*** Record extracts ***

terpenoid backbone biosynthesis in Arabidopsis thaliana
Subsystem of Model Exported from COBRA Toolbox (emilpaulitz/PCM), a genome-scale metabolic model of Arabidopsis thaliana. It holds 21 reactions and 70 genes.

1. 1-deoxy-D-xylulose-5-phosphate_isomeroreductase, EC 1.1.1.267
   NADP+ + 2-C-Methyl-D-erythritol_4-phosphate ⇌ NADPH + H+, proton + 1-Deoxy-D-xylulose_5-phosphate  (chloroplast)
   Genes: DXR [AT5G62790] or lcl_NC_003076.8_prot_NP_001190600.1_10031 or lcl_NC_003076.8_prot_NP_201085.1_10030
   KEGG R05688

2. geranylgeranyl reductase, EC 1.3.1.83
   3 NADPH + 3 H+, proton + Geranylgeranyl_diphosphate → 3 NADP+ + [PR010401] Phytyl_diphosphate  (chloroplast)
   Genes: lcl_NC_003070.9_prot_NP_177587.1_11428

3. isopentenyl-diphosphate:ferredoxin oxidoreductase, EC 1.17.7.4
   2 H+, proton + 2 Reduced ferredoxin + [PR0101] 1-Hydroxy-2-methyl-2-butenyl_4-diphosphate → H2O, water + [PR0101] Isopentenyl_diphosphate + 2 Oxidized ferredoxin  (chloroplast)
   Genes: HDR [AT4G34350] or lcl_NC_003075.7_prot_NP_567965.1_6358

4. acetyl-CoA:acetoacetyl-CoA C-acetyltransferase (thioester-hydrolysing, carboxymethyl-forming), EC 2.3.3.10
   H2O, water + [FA0705] CoA 2:0 [Acetyl coenzyme A] + Acetoacetyl-CoA → CoA + (S)-3-Hydroxy-3-methylglutaryl-CoA  (chloroplast)
   Genes: Potri.003G120300 or Potri.001G111700 or Potri.003G120400
   Note: Evidence and GPR from Uniprot or BRENDA

5. isopentenyl-diphosphate Delta3-Delta2-isomerase, EC 5.3.3.2
   [PR0101] Isopentenyl_diphosphate ⇌ Dimethylallyl_diphosphate  (chloroplast)
   Genes: IPP2 [AT3G02780] or IPP1 [AT5G16440] or lcl_NC_003074.8_prot_NP_001325698.1_385 or lcl_NC_003074.8_prot_NP_186927.1_384 or lcl_NC_003076.8_prot_NP_197148.3_2797

6. dimethylallyltranstransferase_d0, EC 2.5.1.1
   [PR0101] Isopentenyl_diphosphate + Dimethylallyl_diphosphate → Diphosphate, Pyrophosphate + Geranyl_diphosphate  (chloroplast)
   Genes: AT2G18620 or GGPS3 [AT3G14550] or AT3G29430 or AT3G32040 or GGPS1 [AT4G36810] or lcl_NC_003071.7_prot_NP_001031483.1_4951 or lcl_NC_003071.7_prot_NP_850234.1_4952
   KEGG R01658

7. 2-C-methyl-D-erythritol 4-phosphate cytidylyltransferase, EC 2.7.7.60
   Cytidine triphosphate + H+, proton + 2-C-Methyl-D-erythritol_4-phosphate ⇌ Diphosphate, Pyrophosphate + 4-Cytidine_5-diphospho-2-C-methyl-D-erythritol  (chloroplast)
   Genes: ISPD [AT2G02500] or lcl_NC_003071.7_prot_NP_001325418.1_288 or lcl_NC_003071.7_prot_NP_565286.1_289
   KEGG R05633

8. geranylgeranyl pyrophosphate synthetase d0, EC 2.5.1.29
   [PR0101] Isopentenyl_diphosphate + [PR010301] trans_trans-Farnesyl_diphosphate ⇌ Diphosphate, Pyrophosphate + Geranylgeranyl_diphosphate  (chloroplast)
   Genes: AT3G29430 or AT3G32040 or lcl_NC_003070.9_prot_NP_001077840.1_12110 or lcl_NC_003070.9_prot_NP_173148.2_3265 or lcl_NC_003070.9_prot_NP_177972.2_12109 or lcl_NC_003071.7_prot_NP_179452.1_1899 or lcl_NC_003074.8_prot_NP_001319550.1_2683 or lcl_NC_003074.8_prot_NP_001326728.1_2682 or lcl_NC_003074.8_prot_NP_188069.1_2677 or lcl_NC_003074.8_prot_NP_188071.1_2679 or lcl_NC_003074.8_prot_NP_188073.2_2684 or lcl_NC_003074.8_prot_NP_189589.1_5538 or lcl_NC_003074.8_prot_NP_189747.1_5660 or lcl_NC_003075.7_prot_NP_195399.1_6826 or lcl_NC_003075.7_prot_NP_195558.1_7123
   KEGG R02061

9. geranylgeranyl-diphosphate:isopentenyl-diphosphate transferase (adding 2 isopentenyl units), EC 2.5.1.82
   3 H+, proton + 2 [PR0101] Isopentenyl_diphosphate + Geranylgeranyl_diphosphate → 2 Diphosphate, Pyrophosphate + all-trans-Hexaprenyl diphosphate  (chloroplast)
   Genes: GRMZM2G112728_T05.CDS or GRMZM2G163809_T05.CDS or GRMZM2G112728_T03.CDS or GRMZM2G115077_T01.CDS or GRMZM2G112728_T01.CDS or GRMZM2G163809_T03.CDS or GRMZM2G163809_T06.CDS or GRMZM2G112728_T06.CDS or GRMZM2G112728_T04.CDS or GRMZM2G163809_T04.CDS or GRMZM2G112728_T02.CDS or GRMZM2G163809_T01.CDS or GRMZM2G163809_T02.CDS
   Note: Evidence and GPR from Uniprot or BRENDA

10. CDP-ME_kinase, EC 2.7.1.148
   Adenosine 5-triphosphate + 4-Cytidine_5-diphospho-2-C-methyl-D-erythritol → Adenosine 5-diphosphate + H+, proton + 2-Phospho-4-cytidine_5-diphospho-2-C-methyl-D-erythritol  (chloroplast)
   Genes: CDPMEK [AT2G26930] or lcl_NC_003071.7_prot_NP_180261.1_3471
   KEGG R05634

11. dimethylallyl diphosphate:ferredoxin oxidoreductase, EC 1.17.7.4
   2 H+, proton + 2 Reduced ferredoxin + [PR0101] 1-Hydroxy-2-methyl-2-butenyl_4-diphosphate → H2O, water + 2 Oxidized ferredoxin + Dimethylallyl_diphosphate  (chloroplast)
   Genes: HDR [AT4G34350] or lcl_NC_003075.7_prot_NP_567965.1_6358

12. dimethylallyl-diphosphate diphosphate-lyase (isoprene-forming), EC 4.2.3.27
   Dimethylallyl_diphosphate → Diphosphate, Pyrophosphate + Isoprene  (chloroplast)
   Note: Evidence and GPR from Uniprot or BRENDA

13. 1-deoxy-D-xylulose-5-phosphate_synthase, EC 2.2.1.7
   Pyruvate + H+, proton + Glyceraldehyde 3-phosphate → CO2, carbon dioxide + 1-Deoxy-D-xylulose_5-phosphate  (chloroplast)
   Genes: DXPS1 [AT3G21500] or lcl_NC_003074.8_prot_NP_001327775.1_4037 or lcl_NC_003074.8_prot_NP_566686.2_4038 or lcl_NC_003074.8_prot_NP_850620.2_4039 or lcl_NC_003075.7_prot_NP_193291.1_2542
   KEGG R05636

14. (E)-4-hydroxy-3-methylbut-2-enyl-diphosphate synthase, EC 1.17.7.1
   H+, proton + 2 Reduced ferredoxin + 2-C-Methyl-D-erythritol 2 4-cyclodiphosphate → H2O, water + 2 Oxidized ferredoxin + [PR0101] 1-Hydroxy-2-methyl-2-butenyl_4-diphosphate  (chloroplast)
   Genes: HDS [AT5G60600] or lcl_NC_003076.8_prot_NP_001119467.1_9609 or lcl_NC_003076.8_prot_NP_001332136.1_9608 or lcl_NC_003076.8_prot_NP_001332137.1_9607 or lcl_NC_003076.8_prot_NP_200868.2_9606 or lcl_NC_003076.8_prot_NP_851233.1_9605
   KEGG R08689

15. acetyl-CoA:acetyl-CoA C-acetyltransferase, EC 2.3.1.16, 2.3.1.9
   2 [FA0705] CoA 2:0 [Acetyl coenzyme A] + 4 H+, proton ⇌ CoA + Acetoacetyl-CoA  (chloroplast)
   Genes: lcl_NC_003076.8_prot_NP_568694.2_7301 or lcl_NC_003076.8_prot_NP_851154.1_7302
   Note: Evidence and GPR from Uniprot or BRENDA

16. (2E,6E)-farnesyl-diphosphate:isopentenyl-diphosphate farnesyltranstransferase (adding 3 isopentenyl units), EC 2.5.1.83
   3 H+, proton + 3 [PR0101] Isopentenyl_diphosphate + [PR010301] trans_trans-Farnesyl_diphosphate → 3 Diphosphate, Pyrophosphate + all-trans-Hexaprenyl diphosphate  (chloroplast)
   Genes: lcl_NC_003070.9_prot_NP_173148.2_3265
   Note: Evidence and GPR from Uniprot or BRENDA

17. (2E,6E)-farnesyl-diphosphate:isopentenyl-diphosphate farnesyltranstransferase (adding 4 isopentenyl units), EC 2.5.1.30
   3 H+, proton + 4 [PR0101] Isopentenyl_diphosphate + [PR010301] trans_trans-Farnesyl_diphosphate → 4 Diphosphate, Pyrophosphate + all-trans-Heptaprenyl diphosphate  (chloroplast)
   Genes: lcl_NC_003070.9_prot_NP_173148.2_3265
   Note: Evidence and GPR from Uniprot or BRENDA

18. (2E,6E)-farnesyl-diphosphate:isopentenyl-diphosphate farnesyltranstransferase (adding 5 isopentenyl units), EC 2.5.1.90
   3 H+, proton + 5 [PR0101] Isopentenyl_diphosphate + [PR010301] trans_trans-Farnesyl_diphosphate → 5 Diphosphate, Pyrophosphate + all-trans-Octaprenyl diphosphate  (chloroplast)
   Genes: GRMZM2G112728_T05.CDS or GRMZM2G163809_T05.CDS or GRMZM2G112728_T03.CDS or GRMZM2G115077_T01.CDS or GRMZM2G112728_T01.CDS or GRMZM2G163809_T03.CDS or GRMZM2G163809_T06.CDS or GRMZM2G112728_T06.CDS or GRMZM2G112728_T04.CDS or GRMZM2G163809_T04.CDS or GRMZM2G112728_T02.CDS or GRMZM2G163809_T01.CDS or GRMZM2G163809_T02.CDS
   Note: Evidence and GPR from Uniprot or BRENDA

19. 2-Phospho-4-(cytidine 5'-diphospho)-2-C-methyl-D-erythritol CMP-lyase (cyclizing), EC 4.6.1.12
   2-Phospho-4-cytidine_5-diphospho-2-C-methyl-D-erythritol → Cytidine 5-monophosphate + 2-C-Methyl-D-erythritol 2 4-cyclodiphosphate  (chloroplast)
   Genes: ISPF [AT1G63970] or lcl_NC_003070.9_prot_NP_001319313.1_9548 or lcl_NC_003070.9_prot_NP_850971.1_9547

20. (2E,6E)-farnesyl diphosphate synthase, EC 2.5.1.10
   [PR0101] Isopentenyl_diphosphate + Geranyl_diphosphate → Diphosphate, Pyrophosphate + [PR010301] trans_trans-Farnesyl_diphosphate  (chloroplast)
   Genes: AT3G14530 or AT3G29430 or AT3G32040 or lcl_NC_003074.8_prot_NP_001319550.1_2683 or lcl_NC_003074.8_prot_NP_001326728.1_2682 or lcl_NC_003074.8_prot_NP_188069.1_2677 or lcl_NC_003074.8_prot_NP_188071.1_2679 or lcl_NC_003074.8_prot_NP_188073.2_2684 or lcl_NC_003074.8_prot_NP_189589.1_5538 or lcl_NC_003074.8_prot_NP_189747.1_5660 or lcl_NC_003075.7_prot_NP_195558.1_7123
   KEGG R02003

21. (2E,6E)-farnesol:NAD+ 1-oxidoreductase, EC 1.1.1.354
   NAD+ + (2E,6E)-Farnesol → NADH + H+, proton + 2-trans,6-trans-Farnesal  (chloroplast)
   Genes: GRMZM5G836994_T01.CDS
   Note: Evidence and GPR from Uniprot or BRENDA

Genes: IPP2, IPP1, lcl_NC_003074.8_prot_NP_001325698.1_385, lcl_NC_003074.8_prot_NP_186927.1_384, lcl_NC_003076.8_prot_NP_197148.3_2797, lcl_NC_003070.9_prot_NP_177587.1_11428, ISPF, lcl_NC_003070.9_prot_NP_001319313.1_9548, lcl_NC_003070.9_prot_NP_850971.1_9547, HDR, lcl_NC_003075.7_prot_NP_567965.1_6358, DXPS1, lcl_NC_003074.8_prot_NP_001327775.1_4037, lcl_NC_003074.8_prot_NP_566686.2_4038, lcl_NC_003074.8_prot_NP_850620.2_4039, lcl_NC_003075.7_prot_NP_193291.1_2542, DXR, lcl_NC_003076.8_prot_NP_001190600.1_10031, lcl_NC_003076.8_prot_NP_201085.1_10030, ISPD, lcl_NC_003071.7_prot_NP_001325418.1_288, lcl_NC_003071.7_prot_NP_565286.1_289, CDPMEK, lcl_NC_003071.7_prot_NP_180261.1_3471, HDS, lcl_NC_003076.8_prot_NP_001119467.1_9609, lcl_NC_003076.8_prot_NP_001332136.1_9608, lcl_NC_003076.8_prot_NP_001332137.1_9607, lcl_NC_003076.8_prot_NP_200868.2_9606, lcl_NC_003076.8_prot_NP_851233.1_9605, AT2G18620, GGPS3, AT3G29430, AT3G32040, GGPS1, lcl_NC_003071.7_prot_NP_001031483.1_4951, lcl_NC_003071.7_prot_NP_850234.1_4952, AT3G14530, lcl_NC_003074.8_prot_NP_001319550.1_2683, lcl_NC_003074.8_prot_NP_001326728.1_2682, lcl_NC_003074.8_prot_NP_188069.1_2677, lcl_NC_003074.8_prot_NP_188071.1_2679, lcl_NC_003074.8_prot_NP_188073.2_2684, lcl_NC_003074.8_prot_NP_189589.1_5538, lcl_NC_003074.8_prot_NP_189747.1_5660, lcl_NC_003075.7_prot_NP_195558.1_7123, lcl_NC_003070.9_prot_NP_001077840.1_12110, lcl_NC_003070.9_prot_NP_173148.2_3265, lcl_NC_003070.9_prot_NP_177972.2_12109, lcl_NC_003071.7_prot_NP_179452.1_1899, lcl_NC_003075.7_prot_NP_195399.1_6826, lcl_NC_003076.8_prot_NP_568694.2_7301, lcl_NC_003076.8_prot_NP_851154.1_7302, GRMZM5G836994_T01.CDS, GRMZM2G112728_T05.CDS, GRMZM2G163809_T05.CDS, GRMZM2G112728_T03.CDS, GRMZM2G115077_T01.CDS, GRMZM2G112728_T01.CDS, GRMZM2G163809_T03.CDS, GRMZM2G163809_T06.CDS, GRMZM2G112728_T06.CDS, GRMZM2G112728_T04.CDS, GRMZM2G163809_T04.CDS, GRMZM2G112728_T02.CDS, GRMZM2G163809_T01.CDS, GRMZM2G163809_T02.CDS, Potri.003G120300, Potri.001G111700, Potri.003G120400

*** End of Record extracts ***

* _Problem statement_
Transcribe each line of the data above, unaltered, from the one where "[PR0101] Isopentenyl_diphosphate ⇌" appears to the one where "[PR010301] trans_trans-Farnesyl_diphosphate ⇌" appears, inclusive of both.

* _Reply_
   [PR0101] Isopentenyl_diphosphate ⇌ Dimethylallyl_diphosphate  (chloroplast)
   Genes: IPP2 [AT3G02780] or IPP1 [AT5G16440] or lcl_NC_003074.8_prot_NP_001325698.1_385 or lcl_NC_003074.8_prot_NP_186927.1_384 or lcl_NC_003076.8_prot_NP_197148.3_2797

6. dimethylallyltranstransferase_d0, EC 2.5.1.1
   [PR0101] Isopentenyl_diphosphate + Dimethylallyl_diphosphate → Diphosphate, Pyrophosphate + Geranyl_diphosphate  (chloroplast)
   Genes: AT2G18620 or GGPS3 [AT3G14550] or AT3G29430 or AT3G32040 or GGPS1 [AT4G36810] or lcl_NC_003071.7_prot_NP_001031483.1_4951 or lcl_NC_003071.7_prot_NP_850234.1_4952
   KEGG R01658

7. 2-C-methyl-D-erythritol 4-phosphate cytidylyltransferase, EC 2.7.7.60
   Cytidine triphosphate + H+, proton + 2-C-Methyl-D-erythritol_4-phosphate ⇌ Diphosphate, Pyrophosphate + 4-Cytidine_5-diphospho-2-C-methyl-D-erythritol  (chloroplast)
   Genes: ISPD [AT2G02500] or lcl_NC_003071.7_prot_NP_001325418.1_288 or lcl_NC_003071.7_prot_NP_565286.1_289
   KEGG R05633

8. geranylgeranyl pyrophosphate synthetase d0, EC 2.5.1.29
   [PR0101] Isopentenyl_diphosphate + [PR010301] trans_trans-Farnesyl_diphosphate ⇌ Diphosphate, Pyrophosphate + Geranylgeranyl_diphosphate  (chloroplast)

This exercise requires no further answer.